▶ _Description of the task_
Transcribe the data exactly, stopping after the "D-Gluconate + NAD+" line.

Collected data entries
════════

One subsystem of JB_bin_2_pep (JianfengLiu1/Biohydrogen_GEMs_iMeta), a genome-scale metabolic model of an organism or community that the file does not name: 67 reactions and 52 genes.
The model file names no subsystems; reactions are grouped by the subsystem or pathway that their identifiers have in BiGG, VMH, KEGG or MetaCyc.

1. 2-Inosose dehydratase, EC 4.2.1.44
   2-Inosose -> D-2,3-Diketo 4-deoxy-epi-inositol + H2O  (cytosol)
   Genes: JB_bin_2_GM000093
   Rhea 14065, 14066; KEGG R02782, R05659; MetaNetX MNXR137940

2. 5-keto-D-gluconate 5-reductase
   D-Gluconate + NAD+ <-> 5-Dehydro-D-gluconate + H+ + NADH  (cytosol)
   Genes: JB_bin_2_GM000913

3. Arbutin 6-phosphate glucohydrolase, EC 3.2.1.86
   Arbutin 6-phosphate + H2O -> D-Glucose 6-phosphate + Hydroquinone  (cytosol)
   Genes: JB_bin_2_GM000861
   MetaNetX MNXR95165

4. Phosphoglucomutase, EC 5.4.2.2, 5.4.2.5, 5.4.2.8
   D-Glucose 1-phosphate <-> D-Glucose 6-phosphate  (cytosol)
   Genes: JB_bin_2_GM000526 or JB_bin_2_GM000983
   KEGG R08639; MetaNetX MNXR102548

5. N-acetylmuramate 6-phosphate hydrolase, EC 4.2.1.126
   N-acetylmuramate 6-phosphate + H2O -> N-Acetyl-D-glucosamine 6-phosphate + D-Lactate  (cytosol)
   Rhea 26410, 26411; KEGG R08555; MetaNetX MNXR95273

6. N-acetylglucosamine-6-phosphate deacetylase, EC 3.5.1.25
   N-Acetyl-D-glucosamine 6-phosphate + H2O -> Acetate + D-Glucosamine 6-phosphate  (cytosol)
   Genes: JB_bin_2_GM000157 or JB_bin_2_GM000730
   Rhea 22936, 22937; KEGG R02059; MetaNetX MNXR95528

7. Glucosamine-6-phosphate deaminase, EC 3.5.99.6
   D-Glucosamine 6-phosphate + H2O -> D-Fructose 6-phosphate + Ammonium  (cytosol)
   Genes: JB_bin_2_GM000731 or JB_bin_2_GM000764
   KEGG R00765; MetaNetX MNXR99905

8. Mannose-6-phosphate isomerase, EC 5.3.1.8
   D-Mannose 6-phosphate <-> D-Fructose 6-phosphate  (cytosol)
   Genes: JB_bin_2_GM000637 or JB_bin_2_GM001271
   KEGG R01819; MetaNetX MNXR101382

9. Alcohol dehydrogenase (glycerol), EC 1.1.1.21, 1.1.1.72
   D-Glyceraldehyde + H+ + NADH <-> Glycerol + NAD+  (cytosol)
   Genes: JB_bin_2_GM000428 or JB_bin_2_GM000821
   Rhea 30027, 30028; KEGG R01036; MetaNetX MNXR95709

10. Glycerol dehydrogenase, EC 1.1.1.6
   Glycerol + NAD+ -> Dihydroxyacetone + H+ + NADH  (cytosol)
   Genes: JB_bin_2_GM000331
   Rhea 13769, 13770; KEGG R01034; MetaNetX MNXR100326

11. Glycerol kinase, EC 2.7.1.30
   ATP + Glycerol -> ADP + Glycerol 3-phosphate + H+  (cytosol)
   Genes: JB_bin_2_GM000623
   Rhea 21644, 21645; KEGG R00847; MetaNetX MNXR100348

12. Glycerol-3-phosphatase, EC 3.1.3.2, 3.1.3.21
   Glycerol 3-phosphate + H2O -> Glycerol + Phosphate  (cytosol)
   Genes: JB_bin_2_GM000538
   KEGG R00841; MetaNetX MNXR99894

13. Alcohol dehydrogenase (butanol), EC 1.1.1.-
   Butanol + NAD+ <-> Butanal + H+ + NADH  (cytosol)
   Genes: JB_bin_2_GM000428 or JB_bin_2_GM001112
   Rhea 33199, 33200; KEGG R03544; MetaNetX MNXR95728

14. Altronate hydrolase, EC 4.2.1.7
   D-Altronate -> 2-Dehydro-3-deoxy-D-gluconate + H2O  (cytosol)
   Genes: JB_bin_2_GM000489
   Rhea 15957, 15958; KEGG R01540; MetaNetX MNXR138045

15. 2-dehydro-3-deoxygluconokinase, EC 2.7.1.178, 2.7.1.45
   2-Dehydro-3-deoxy-D-gluconate + ATP -> 2-Dehydro-3-deoxy-D-gluconate 6-phosphate + ADP + H+  (cytosol)
   Genes: JB_bin_2_GM000912
   Rhea 14797, 14798; KEGG R01541; MetaNetX MNXR138209

16. L-fucose isomerase, EC 5.3.1.3
   D Arabinose <-> D-Ribulose  (cytosol)
   Genes: JB_bin_2_GM000997
   Rhea 13849, 13850; KEGG R01577; MetaNetX MNXR95909

17. L-arabinose isomerase, EC 5.3.1.4, 5.3.1.5
   L-Arabinose <-> L-Ribulose  (cytosol)
   MetaNetX MNXR95922

18. L-ribulokinase (L-ribulose), EC 2.7.1.16
   ATP + L-Ribulose -> ADP + H+ + L-Ribulose 5-phosphate  (cytosol)
   Genes: JB_bin_2_GM000507
   Rhea 22072, 22073; KEGG R02439; MetaNetX MNXR103433

19. L-ribulose-phosphate 4-epimerase, EC 5.1.3.4
   L-Ribulose 5-phosphate <-> D-Xylulose 5-phosphate  (cytosol)
   Genes: JB_bin_2_GM000488
   Rhea 22368, 22369; KEGG R05850; MetaNetX MNXR103434

20. 6-phospho-beta-glucosidase
   6-Phospho-beta-D-glucosyl-(1,4)-D-glucose + H2O -> D-Glucose 6-phosphate + D-Glucose  (cytosol)
   Genes: JB_bin_2_GM000861
   MetaNetX MNXR96242

21. 3,5-cyclic-nucleotide phosphodiesterase
   Cyclic diguanosine monophosphate + H2O -> 5-Phosphoguanylyl(3->5)guanosine + H+  (cytosol)
   Genes: JB_bin_2_GM000297
   MetaNetX MNXR96524

22. 2-Deoxy-5-Keto-D-gluconate kinase, EC 2.7.1.92
   ATP + 2-Deoxy-5-keto-D-gluconic acid -> ADP + 2-Deoxy-5-keto-D-gluconic acid 6-phosphate + H+  (cytosol)
   Rhea 13497, 13498; KEGG R05661; MetaNetX MNXR97071

23. 2-Deoxy-5-keto-D-gluconate 6-phosphate aldolase, EC 4.1.2.29
   2-Deoxy-5-keto-D-gluconic acid 6-phosphate -> Dihydroxyacetone phosphate + Malonate semialdehyde  (cytosol)
   Rhea 13177, 13178; KEGG R05378; MetaNetX MNXR97072

24. Alkaline phosphatase, EC 3.1.3.1, 3.1.3.2
   Dihydroxyacetone phosphate + H2O -> Dihydroxyacetone + Phosphate  (cytosol)
   Genes: JB_bin_2_GM001102
   Rhea 51728, 51729; KEGG R01010; MetaNetX MNXR95764

25. Rhamnulose-1-phosphate aldolase, EC 4.1.2.19
   L-Rhamnulose 1-phosphate <-> Dihydroxyacetone phosphate + L-Lactaldehyde  (cytosol)
   Rhea 19689, 19690; KEGG R02263; MetaNetX MNXR104043

26. Tagatose-bisphosphate aldolase, EC 4.1.2.40
   D-Tagatose 1,6-biphosphate <-> Dihydroxyacetone phosphate + Glyceraldehyde 3-phosphate  (cytosol)
   Genes: JB_bin_2_GM000287
   Rhea 22948, 22949; KEGG R01069; MetaNetX MNXR104798

27. Diacetylchitobiose-6-phosphate hydrolase
   Diacetylchitobiose-6-phosphate + H2O -> N-Acetyl-D-glucosamine 6-phosphate + N-Acetyl-D-glucosamine  (cytosol)
   MetaNetX MNXR96671

28. Deoxyribokinase, EC 2.7.1.15
   ATP + Deoxyribose -> 2-Deoxy-D-ribose 5-phosphate + ADP + H+  (cytosol)
   KEGG R02750; MetaNetX MNXR97781

29. Deoxyribose-phosphate aldolase, EC 4.1.2.4
   2-Deoxy-D-ribose 5-phosphate -> Acetaldehyde + Glyceraldehyde 3-phosphate  (cytosol)
   Genes: JB_bin_2_GM001530
   Rhea 12821, 12822; KEGG R01066; MetaNetX MNXR97787

30. A-galactosidase (melibiose), EC 3.2.1.22
   H2O + Melibiose -> D-Galactose + D-Glucose  (cytosol)
   Genes: JB_bin_2_GM000473
   MetaNetX MNXR138470

31. Hexokinase (D-mannose:ATP), EC 2.7.1.1, 2.7.1.7
   ATP + D-Mannose -> ADP + H+ + D-Mannose 6-phosphate  (cytosol)
   Genes: JB_bin_2_GM000060
   Rhea 11028, 11029; KEGG R01326; MetaNetX MNXR95795

32. Phosphomannomutase, EC 5.4.2.8
   D-Mannose 1-phosphate <-> D-Mannose 6-phosphate  (cytosol)
   Genes: JB_bin_2_GM000972 or JB_bin_2_GM001271 or JB_bin_2_GM001460
   Rhea 11140, 11141; KEGG R01818; MetaNetX MNXR101729

33. Hydroxypyruvate reductase (NADH), EC 1.1.1.26, 1.1.1.29, 1.1.1.81
   H+ + Hydroxypyruvate + NADH -> (R)-Glycerate + NAD+  (cytosol)
   Genes: JB_bin_2_GM000904 or JB_bin_2_GM001212
   Rhea 17905, 17906; KEGG R01388; MetaNetX MNXR100325

34. Ketoinositol reductase
   2-Inosose + H+ + NADPH -> Myo-Inositol + NADP+  (cytosol)
   Genes: JB_bin_2_GM000291 or JB_bin_2_GM001230
   MetaNetX MNXR100838

35. Myo-Inositol:oxygen oxidoreductase, EC 1.13.99.1
   Myo-Inositol + O2 <-> D-Glucuronate + H2O + H+  (cytosol)
   Rhea 23696, 23697; KEGG R01184; MetaNetX MNXR100839

36. B-galactosidase, EC 3.2.1.108, 3.2.1.23
   H2O + Lactose -> D-Galactose + D-Glucose  (cytosol)
   Genes: JB_bin_2_GM000506
   Rhea 10076, 10077; KEGG R01100, R06114; MetaNetX MNXR101000

37. B-galactosidase, EC 3.2.1.108, 3.2.1.23
   H2O + Lactose -> D-Galactose + D-Glucose  (periplasm)
   Genes: JB_bin_2_GM001164
   Rhea 10076, 10077; KEGG R01100, R06114; MetaNetX MNXR101000

38. Lyxose isomerase, EC 5.3.1.-
   L-Lyxose -> L-Xylulose  (cytosol)
   Genes: JB_bin_2_GM000492
   KEGG R01906; MetaNetX MNXR138561

39. L-xylulokinase, EC 2.7.1.53
   ATP + L-Xylulose -> ADP + H+ + L-Xylulose 5-phosphate  (cytosol)
   Rhea 18869, 18870; KEGG R01901; MetaNetX MNXR138925

40. L-xylulose 5-phosphate 3-epimerase, EC 5.-.-.-, 5.1.3.22
   L-Xylulose 5-phosphate -> L-Ribulose 5-phosphate  (cytosol)
   Rhea 18497, 18498; KEGG R03244; MetaNetX MNXR105224

41. 1-O-Methyl-Beta-D-glucuronidase
   H2O + 1-O-methyl-Beta-D-glucuronate -> D-Glucuronate + Methanol  (cytosol)
   Genes: JB_bin_2_GM001078

42. Maltodextrin glucosidase (maltoheptaose), EC 3.2.1.20
   H2O + Maltoheptaose -> D-Glucose + Maltohexaose  (cytosol)
   Genes: JB_bin_2_GM000571
   MetaNetX MNXR101623

43. Maltodextrin glucosidase (maltohexaose), EC 3.2.1.20
   H2O + Maltohexaose -> D-Glucose + Maltopentaose  (cytosol)
   Genes: JB_bin_2_GM000571
   MetaNetX MNXR101622

44. Maltodextrin glucosidase (maltopentaose), EC 3.2.1.20, 3.2.1.74
   H2O + Maltopentaose -> D-Glucose + Maltotetraose  (cytosol)
   Genes: JB_bin_2_GM000571
   MetaNetX MNXR101621

45. Maltodextrin glucosidase (maltotetraose)
   H2O + Maltotetraose -> D-Glucose + Maltotriose  (cytosol)
   Genes: JB_bin_2_GM000571
   MetaNetX MNXR101620

46. Maltodextrin glucosidase (maltotriose), EC 3.2.1.20
   H2O + Maltotriose -> D-Glucose + Maltose  (cytosol)
   Genes: JB_bin_2_GM000571
   MetaNetX MNXR101619

47. 2-Oxobutanoate formate lyase, EC 2.3.1.54
   2-Oxobutanoate + CoA -> Formate + Propanoyl-CoA  (cytosol)
   Genes: JB_bin_2_GM000285
   Rhea 28054, 28055; KEGG R06987; MetaNetX MNXR102135

48. Phosphate acetyltransferase, EC 2.3.1.222, 2.3.1.8
   Phosphate + Propanoyl-CoA -> CoA + Propanoyl phosphate  (cytosol)
   Genes: JB_bin_2_GM001403
   Rhea 28046, 28047; KEGG R00921; MetaNetX MNXR102416

49. Propionate kinase, EC 2.7.2.15
   ADP + Propanoyl phosphate <-> ATP + Propionate (n-C3:0)  (cytosol)
   Genes: JB_bin_2_GM000245
   MetaNetX MNXR95897

50. Phosphofructokinase, EC 2.7.1.11, 2.7.1.144, 2.7.1.56
   ATP + D-Tagatose 6-phosphate -> ADP + H+ + D-Tagatose 1,6-biphosphate  (cytosol)
   Genes: JB_bin_2_GM000621
   Rhea 12420, 12421; KEGG R03236; MetaNetX MNXR102509

51. Phosphoglycolate phosphatase, EC 3.1.3.18
   2-Phosphoglycolate + H2O -> Glycolate + Phosphate  (cytosol)
   Genes: JB_bin_2_GM000068 or JB_bin_2_GM001481
   Rhea 14369, 14370; KEGG R01334; MetaNetX MNXR102543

════════

▶ _Solved exercise_
One subsystem of JB_bin_2_pep (JianfengLiu1/Biohydrogen_GEMs_iMeta), a genome-scale metabolic model of an organism or community that the file does not name: 67 reactions and 52 genes.
The model file names no subsystems; reactions are grouped by the subsystem or pathway that their identifiers have in BiGG, VMH, KEGG or MetaCyc.

1. 2-Inosose dehydratase, EC 4.2.1.44
   2-Inosose -> D-2,3-Diketo 4-deoxy-epi-inositol + H2O  (cytosol)
   Genes: JB_bin_2_GM000093
   Rhea 14065, 14066; KEGG R02782, R05659; MetaNetX MNXR137940

2. 5-keto-D-gluconate 5-reductase
   D-Gluconate + NAD+ <-> 5-Dehydro-D-gluconate + H+ + NADH  (cytosol)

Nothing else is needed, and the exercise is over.